━━━━━ Data ━━━━━

Gluconeogenesis in Streptomyces auratus AGR0001

Class: Carbohydrate biosynthesis. Proteins placed by automatic annotation (unreviewed entries).

Member: phosphoenolpyruvate carboxykinase (GTP) (EC 4.1.1.32). Genes: pckG (SU9_022290, J2K473)
  oxaloacetate + GTP = phosphoenolpyruvate + GDP + CO2 [RHEA:10388]
Member: fructose-bisphosphatase (EC 3.1.3.11). Genes: glpX (SU9_022590, J2K3S3)
  beta-D-fructose 1,6-bisphosphate + H2O = beta-D-fructose 6-phosphate + phosphate [RHEA:11064]
Member: glucose-6-phosphate isomerase (EC 5.3.1.9). Genes: pgi (SU9_007580, J1ZS60)
  alpha-D-glucose 6-phosphate = beta-D-fructose 6-phosphate [RHEA:11816]
Member: triose-phosphate isomerase (EC 5.3.1.1). Genes: tpiA (SU9_007595, J2JVK1)
  D-glyceraldehyde 3-phosphate = dihydroxyacetone phosphate [RHEA:18585]
Member: pyruvate carboxylase (EC 6.4.1.1). Genes: SU9_001385 (J1ZQN4)
  hydrogencarbonate + pyruvate + ATP = oxaloacetate + ADP + phosphate + H(+) [RHEA:20844]
Gluconeogenesis in Ramazzottius varieornatus

Class: Carbohydrate biosynthesis. Proteins placed by automatic annotation (unreviewed entries).

Member: fructose-bisphosphatase (EC 3.1.3.11). Genes: RvY_18926-1 (RvY_18926, A0A1D1W7T2)
  beta-D-fructose 1,6-bisphosphate + H2O = beta-D-fructose 6-phosphate + phosphate [RHEA:11064]
Member: triose-phosphate isomerase (EC 5.3.1.1). Genes: RvY_15542-1 (RvY_15542, A0A1D1VWH4)
  D-glyceraldehyde 3-phosphate = dihydroxyacetone phosphate [RHEA:18585]
Member: pyruvate carboxylase (EC 6.4.1.1). Genes: RvY_02023-1 (RvY_02023, A0A1D1UM40)
  hydrogencarbonate + pyruvate + ATP = oxaloacetate + ADP + phosphate + H(+) [RHEA:20844]
Gluconeogenesis in Blautia segnis

Class: Carbohydrate biosynthesis. Proteins placed by automatic annotation (unreviewed entries).

Member: fructose-bisphosphatase (EC 3.1.3.11). Genes: fbp (H8S54_11850, A0A8I0DSE5)
  beta-D-fructose 1,6-bisphosphate + H2O = beta-D-fructose 6-phosphate + phosphate [RHEA:11064]
Member: glucose-6-phosphate isomerase (EC 5.3.1.9). Genes: pgi (H8S54_14225, A0A8I0AFM5)
  alpha-D-glucose 6-phosphate = beta-D-fructose 6-phosphate [RHEA:11816]
Member: triose-phosphate isomerase (EC 5.3.1.1). Genes: H8S54_05485 (A0A8I0A9P4), tpiA (H8S54_14845, A0A8I0DSZ4)
  D-glyceraldehyde 3-phosphate = dihydroxyacetone phosphate [RHEA:18585]
Member: phosphoenolpyruvate carboxykinase (ATP) (EC 4.1.1.49). Genes: pckA (H8S54_12210, A0A8I0DSG7)
  oxaloacetate + ATP = phosphoenolpyruvate + ADP + CO2 [RHEA:18617]
Member: L-serine ammonia-lyase (EC 4.3.1.17). Genes: sdaAB (H8S54_02425, A0A8I0A9Y9)
  L-serine = pyruvate + NH4(+) [RHEA:19169]
Gluconeogenesis in Panstrongylus megistus

Class: Carbohydrate biosynthesis. Proteins placed by automatic annotation (unreviewed entries).

Member: fructose-bisphosphatase (EC 3.1.3.11). Genes: A0A069DYP8
  beta-D-fructose 1,6-bisphosphate + H2O = beta-D-fructose 6-phosphate + phosphate [RHEA:11064]
Member: triose-phosphate isomerase (EC 5.3.1.1). Genes: A0A069DRF5
  D-glyceraldehyde 3-phosphate = dihydroxyacetone phosphate [RHEA:18585]
Gluconeogenesis in Aspergillus thermomutatus

Class: Carbohydrate biosynthesis. Proteins placed by automatic annotation (unreviewed entries).

Member: pyruvate, water dikinase (EC 2.7.9.2). Genes: CDV56_107099 (A0A397GSK8)
  pyruvate + ATP + H2O = phosphoenolpyruvate + AMP + phosphate + 2 H(+) [RHEA:11364]
Member: triose-phosphate isomerase (EC 5.3.1.1). Genes: CDV56_105239 (A0A397HZL0)
  D-glyceraldehyde 3-phosphate = dihydroxyacetone phosphate [RHEA:18585]
Member: phosphoenolpyruvate carboxykinase (ATP) (EC 4.1.1.49). Genes: CDV56_106659 (A0A397HKK2)
  oxaloacetate + ATP = phosphoenolpyruvate + ADP + CO2 [RHEA:18617]
Member: pyruvate carboxylase (EC 6.4.1.1). Genes: CDV56_106677 (A0A397GGV0)
  hydrogencarbonate + pyruvate + ATP = oxaloacetate + ADP + phosphate + H(+) [RHEA:20844]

━━━━━

_Assignment_.
Check every line of the records above for the string "phosphoenolpyruvate". Copy those that hold it.

_Expected answer_.
Member: phosphoenolpyruvate carboxykinase (GTP) (EC 4.1.1.32). Genes: pckG (SU9_022290, J2K473)
  oxaloacetate + GTP = phosphoenolpyruvate + GDP + CO2 [RHEA:10388]
Member: phosphoenolpyruvate carboxykinase (ATP) (EC 4.1.1.49). Genes: pckA (H8S54_12210, A0A8I0DSG7)
  oxaloacetate + ATP = phosphoenolpyruvate + ADP + CO2 [RHEA:18617]
  pyruvate + ATP + H2O = phosphoenolpyruvate + AMP + phosphate + 2 H(+) [RHEA:11364]
Member: phosphoenolpyruvate carboxykinase (ATP) (EC 4.1.1.49). Genes: CDV56_106659 (A0A397HKK2)
  oxaloacetate + ATP = phosphoenolpyruvate + ADP + CO2 [RHEA:18617]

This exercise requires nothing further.